Binding Affinity of HIV-1 Protease Inhibitors: Insights from Machine Learning Models of Crystallographic Structures

HIV-1 protease inhibitors are major players among the antiviral therapies used against acquired immunodeficiency syndrome (AIDS). As such, the crystallographic coordinates of hundreds of HIV-1 protease complexes with miscellaneous ligands have been resolved and uploaded to the Protein Data Bank.
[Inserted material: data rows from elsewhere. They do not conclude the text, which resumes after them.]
12. (S)-malate:NAD+ oxidoreductase (decarboxylating), EC 1.1.1.38, 1.1.1.39, 1.1.1.40, 4.1.1.3
   NAD(+) + (S)-malate ⇌ NADH(2-) + CO(2) + pyruvate  (intracellular)
   Genes: Swit_1904 or Swit_2760 or MetaCyc_GHZK_1925_MONOMER or MetaCyc_GHZK_3055_MONOMER

13. phosphate:oxaloacetate carboxy-lyase (adding phosphate;phosphoenolpyruvate-forming), EC 4.1.1.31
   H(+) + oxaloacetate + phosphate ⇌ CO(2) + H2O + phosphoenolpyruvate  (intracellular)
   Genes: Swit_3135 or Swit_0403 or Swit_5171 or Swit_5391

14. pyruvate:ferredoxin 2-oxidoreductase (CoA-acetylating), EC 1.2.7.-, 1.2.7.1
   H(+) + CO(2) + reduced ferredoxin + acetyl-CoA(4-) ⇌ CoA + oxidized ferredoxin + pyruvate  (intracellular)
   Genes: Swit_0346 or Swit_0347 or Swit_0667 or Swit_0668 or Swit_0779 or Swit_0839 or Swit_0840 or Swit_1038 or Swit_1039 or Swit_1040 or Swit_1056 or Swit_1057 or Swit_1166 or Swit_1224 or Swit_1225 or Swit_1296 or Swit_1365 or Swit_1367 or Swit_2268 or Swit_2269 or Swit_2270 or Swit_5151 or Swit_5152 or Swit_5153 or Swit_5154

15. ATP:pyruvate 2-O-phosphotransferase, EC 2.7.1.40
   pyruvate + ATP ⇌ H(+) + ADP + phosphoenolpyruvate  (intracellular)
   Genes: Swit_3121 or Swit_0030 or MetaCyc_GHZK_3156_MONOMER

16. ATP:pyruvate,phosphate phosphotransferase, EC 2.7.9.1
   pyruvate + ATP + phosphate ⇌ H(+) + diphosphate(3-) + AMP + phosphoenolpyruvate  (intracellular)
   Genes: Swit_4859 or MetaCyc_GHZK_4914_MONOMER or MetaCyc_GHZK_5265_MONOMER

17. NTP:pyruvate O2-phosphotransferase, EC 2.7.1.40
   pyruvate + ribonucleoside triphosphate ⇌ ribonucleoside diphosphate + phosphoenolpyruvate  (intracellular)
   Genes: Swit_3121

18. ATP:pyruvate,water phosphotransferase, EC 2.7.9.2
   H2O + pyruvate + ATP ⇌ 2 H(+) + AMP + phosphoenolpyruvate + phosphate  (intracellular)
   Genes: Swit_3121

19. ATP:acetate adenylyltransferase, EC 6.2.1.1
   H(+) + acetate + ATP ⇌ diphosphate(3-) + acetyl AMP  (intracellular)
   Genes: Swit_0669 or Swit_0688 or Swit_3479

20. acetyl adenylate:CoA acetyltransferase, EC 6.2.1.1
   H(+) + AMP + acetyl-CoA(4-) ⇌ CoA + acetyl AMP  (intracellular)
   Genes: Swit_0669 or Swit_0688 or Swit_3479

21. (R)-Lactate:ferricytochrome-c 2-oxidoreductase, EC 1.1.2.4
   2 H(+) + pyruvate + 2 ferrocytochrome c ⇌ 2 ferricytochrome c + (R)-lactate  (intracellular)
   Genes: Swit_1149

22. (S)-Lactate:ferricytochrome-c 2-oxidoreductase, EC 1.1.2.3
   2 H(+) + pyruvate + 2 ferrocytochrome c ⇌ (S)-lactate + 2 ferricytochrome c  (intracellular)
   Genes: Swit_1643 or Swit_4248 or Swit_4638

23. (S)-Lactate:NAD+ oxidoreductase, EC 1.1.1.27
   H(+) + NADH(2-) + pyruvate ⇌ (S)-lactate + NAD(+)  (intracellular)
   Genes: Swit_1643 or Swit_4248 or Swit_4638 or MetaCyc_GHZK_3055_MONOMER

24. (S)-Lactate:oxaloacetate oxidoreductase, EC 1.1.99.7
   pyruvate + (S)-malate ⇌ (S)-lactate + oxaloacetate  (intracellular)
   Genes: Swit_1643 or Swit_4248 or Swit_4638

25. (S)-lactaldehyde:NAD+ oxidoreductase, EC 1.2.1.-, 1.2.1.21, 1.2.1.22
   H2O + (S)-lactaldehyde + NAD(+) ⇌ 2 H(+) + NADH(2-) + (S)-lactate  (intracellular)

26. Acetaldehyde:NAD+ oxidoreductase, EC 1.17.1.4, 1.2.1.18, 1.2.1.19, 1.2.1.21, 1.2.1.22, 1.2.1.24, 1.2.1.28, 1.2.1.3, 1.2.1.31, 1.2.1.32, 1.2.1.36, 1.2.1.39, 1.2.1.41, 1.2.1.46, 1.2.1.47, 1.2.1.48, 1.2.1.5, 1.2.1.69, 1.2.1.8, 1.5.1.12
   H2O + acetaldehyde + NAD(+) ⇌ 2 H(+) + NADH(2-) + acetate  (intracellular)
   Genes: Swit_0703 or Swit_1618 or Swit_1723 or Swit_3017 or MetaCyc_GHZK_5389_MONOMER or MetaCyc_GHZK_4964_MONOMER or MetaCyc_GHZK_232_MONOMER or MetaCyc_GHZK_387_MONOMER or MetaCyc_GHZK_716_MONOMER or MetaCyc_GHZK_761_MONOMER or MetaCyc_GHZK_1015_MONOMER or MetaCyc_GHZK_1098_MONOMER or MetaCyc_GHZK_1566_MONOMER or MetaCyc_GHZK_1608_MONOMER or MetaCyc_GHZK_1626_MONOMER or MetaCyc_GHZK_1639_MONOMER or MetaCyc_GHZK_1712_MONOMER or MetaCyc_GHZK_1744_MONOMER or MetaCyc_GHZK_2000_MONOMER or MetaCyc_GHZK_2087_MONOMER or MetaCyc_GHZK_3052_MONOMER or MetaCyc_GHZK_3071_MONOMER or MetaCyc_GHZK_3275_MONOMER or MetaCyc_GHZK_3564_MONOMER or MetaCyc_GHZK_3799_MONOMER or MetaCyc_GHZK_4348_MONOMER or MetaCyc_GHZK_4419_MONOMER

27. Acetaldehyde:NADP+ oxidoreductase, EC 1.2.1.3, 1.2.1.4, 1.2.1.5
   H2O + NADP(+) + acetaldehyde ⇌ 2 H(+) + acetate + NADPH  (intracellular)
   Genes: Swit_0703 or Swit_1618 or Swit_1723 or Swit_3017

28. Acetyl phosphate phosphohydrolase, EC 3.6.1.7
   H2O + acetyl phosphate(2-) ⇌ H(+) + acetate + phosphate  (intracellular)
   Genes: Swit_4771

29. Acetate:CoA ligase (ADP-forming), EC 6.2.1.13
   CoA + acetate + ATP ⇌ acetyl-CoA(4-) + ADP + phosphate  (intracellular)
   Genes: Swit_0669 or Swit_0688 or Swit_3479

30. acetyl-CoA:3-methyl-2-oxobutanoate C-acetyltransferase (thioester-hydrolysing, carboxymethyl-forming), EC 2.3.3.13, 4.1.3.12
   H2O + acetyl-CoA(4-) + 3-methyl-2-oxobutanoate ⇌ H(+) + CoA + (2S)-2-isopropylmalate(2-)  (intracellular)
   Genes: Swit_0561 or MetaCyc_GHZK_572_MONOMER

31. acetaldehyde:NAD+ oxidoreductase (CoA-acetylating), EC 1.2.1.10
   H(+) + NADH(2-) + acetyl-CoA(4-) ⇌ CoA + acetaldehyde + NAD(+)  (intracellular)
   Genes: Swit_4924 or MetaCyc_GHZK_5389_MONOMER or MetaCyc_GHZK_4964_MONOMER or MetaCyc_GHZK_232_MONOMER or MetaCyc_GHZK_387_MONOMER or MetaCyc_GHZK_716_MONOMER or MetaCyc_GHZK_761_MONOMER or MetaCyc_GHZK_1015_MONOMER or MetaCyc_GHZK_1098_MONOMER or MetaCyc_GHZK_1566_MONOMER or MetaCyc_GHZK_1608_MONOMER or MetaCyc_GHZK_1626_MONOMER or MetaCyc_GHZK_1639_MONOMER or MetaCyc_GHZK_1712_MONOMER or MetaCyc_GHZK_1744_MONOMER or MetaCyc_GHZK_2000_MONOMER or MetaCyc_GHZK_2087_MONOMER or MetaCyc_GHZK_3052_MONOMER or MetaCyc_GHZK_3071_MONOMER or MetaCyc_GHZK_3275_MONOMER or MetaCyc_GHZK_3564_MONOMER or MetaCyc_GHZK_3799_MONOMER or MetaCyc_GHZK_4348_MONOMER or MetaCyc_GHZK_4419_MONOMER or MetaCyc_GHZK_1661_MONOMER or MetaCyc_GHZK_2134_MONOMER or MetaCyc_GHZK_5267_MONOMER

32. enzyme N6-(dihydrolipoyl)lysine:NAD+ oxidoreductase, EC 1.8.1.4
   H(+) + NADH(2-) + Enzyme N6-(lipoyl)lysine ⇌ dihydrolipoylprotein + NAD(+)  (intracellular)
   Genes: Swit_0779 or Swit_1296 or Swit_1365 or Swit_5151 or Swit_0761 or Swit_1297 or Swit_1298 or Swit_3236 or Swit_3237 or Swit_0762 or Swit_0780 or Swit_0781 or Swit_0782 or Swit_2143 or Swit_2144 or Swit_2145 or Swit_3884 or Swit_0346 or Swit_0347 or Swit_0667 or Swit_0668 or Swit_0839 or Swit_0840 or Swit_1038 or Swit_1039 or Swit_1040 or Swit_1056 or Swit_1057 or Swit_1166 or Swit_1224 or Swit_1225 or Swit_1367 or Swit_2268 or Swit_2269 or Swit_2270 or Swit_5152 or Swit_5153 or Swit_5154

33. (R)-Lactaldehyde:NAD+ 2-oxidoreductase, EC 1.2.1.21, 1.2.1.23
   H2O + NAD(+) + (R)-lactaldehyde ⇌ 2 H(+) + NADH(2-) + (R)-lactate  (intracellular)

34. (R)-S-Lactoylglutathione hydrolase, EC 3.1.2.6
   H(+) + (R)-lactate + glutathione ⇌ (R)-S-lactoylglutathionate(1-) + H2O  (intracellular)
   Genes: Swit_1986 or Swit_2505 or Swit_2798 or MetaCyc_GHZK_1684_MONOMER or MetaCyc_GHZK_2007_MONOMER or MetaCyc_GHZK_2530_MONOMER or MetaCyc_GHZK_2832_MONOMER

35. (R)-S-Lactoylglutathione methylglyoxal-lyase (isomerizing), EC 4.4.1.5
   methylglyoxal + glutathione ⇌ (R)-S-lactoylglutathionate(1-)  (intracellular)
   Genes: Swit_1662 or Swit_1990 or MetaCyc_GHZK_2011_MONOMER

36. (R)-Lactate:NAD+ oxidoreductase, EC 1.1.1.28
   H(+) + NADH(2-) + pyruvate ⇌ (R)-lactate + NAD(+)  (intracellular)

37. Acetyl-CoA:carbon-dioxide ligase (ADP-forming), EC 6.4.1.2
   H(+) + malonyl-CoA(5-) + ADP + phosphate ⇌ acetyl-CoA(4-) + ATP + bicarbonate  (intracellular)
   Genes: Swit_0618 or Swit_2728 or Swit_4698 or Swit_4699

38. Pyruvate:carbon-dioxide ligase (ADP-forming), EC 6.4.1.1
   pyruvate + ATP + bicarbonate ⇌ H(+) + oxaloacetate + ADP + phosphate  (intracellular)
   Genes: MetaCyc_GHZK_4750_MONOMER

39. (S)-malate:NADP+ oxidoreductase, EC 1.1.1.299, 1.1.1.82
   H(+) + oxaloacetate + NADPH ⇌ NADP(+) + (S)-malate  (intracellular)
   Genes: Swit_1300 or MetaCyc_GHZK_3055_MONOMER

40. oxaloacetate carboxy-lyase (pyruvate-forming), EC 1.1.1.38, 1.1.1.40, 4.1.1.-, 4.1.1.3
   H(+) + oxaloacetate ⇌ CO(2) + pyruvate  (intracellular)

41. Acetyl-CoA:formate C-acetyltransferase, EC 1.97.1.4, 2.3.1.54
   CoA + pyruvate ⇌ acetyl-CoA(4-) + formate  (intracellular)
   Genes: Swit_0346 or Swit_0347 or Swit_0667 or Swit_0668 or Swit_0779 or Swit_0839 or Swit_0840 or Swit_1038 or Swit_1039 or Swit_1040 or Swit_1056 or Swit_1057 or Swit_1166 or Swit_1224 or Swit_1225 or Swit_1296 or Swit_1365 or Swit_1367 or Swit_2268 or Swit_2269 or Swit_2270 or Swit_5151 or Swit_5152 or Swit_5153 or Swit_5154

42. acetyl-CoA:phosphate acetyltransferase, EC 2.3.1.8
   CoA + acetyl phosphate(2-) ⇌ acetyl-CoA(4-) + phosphate  (intracellular)

43. Acetyl-CoA hydrolase, EC 3.1.2.1
   H2O + acetyl-CoA(4-) ⇌ H(+) + CoA + acetate  (intracellular)
   Genes: MetaCyc_GHZK_1859_MONOMER

44. ATP:acetate phosphotransferase, EC 2.7.2.1, 2.7.2.15
   acetyl phosphate(2-) + ADP ⇌ acetate + ATP  (intracellular)
   Genes: MetaCyc_GHZK_4429_MONOMER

Herein, machine learning (ML) models were constructed based on the crystallographic coordinates of 291 HIV-1 protease inhibitor complexes and >2500 molecular descriptors and subsequently used to predict the binding affinity of 274 additional HIV-1 protease–inhibitor complexes for which inhibition constants were not measured. The resulting accuracy scores of the ML models were >0.85. Three ML models, each based on 8–9 features, were analyzed in detail. These models were based on KBest with Random Forest, Recursive Feature Elimination with Random Forest, and Sequential Feature Selection with Support Vector Machine. The strength of our ML models lies in their ability to capture the chemical essence of key factors that influence binding. These include HIV-1 protease–inhibitor properties related to charge distribution, ability to form hydrogen bonds, and three-dimensional topology. Additionally, our models consider important properties of HIV-1 protease, including the symmetry of its active site and mutations in its flaps. The findings of the study highlight the contribution of a comprehensive analysis of accumulated experimental data to enhance the structural understanding of this important molecular system.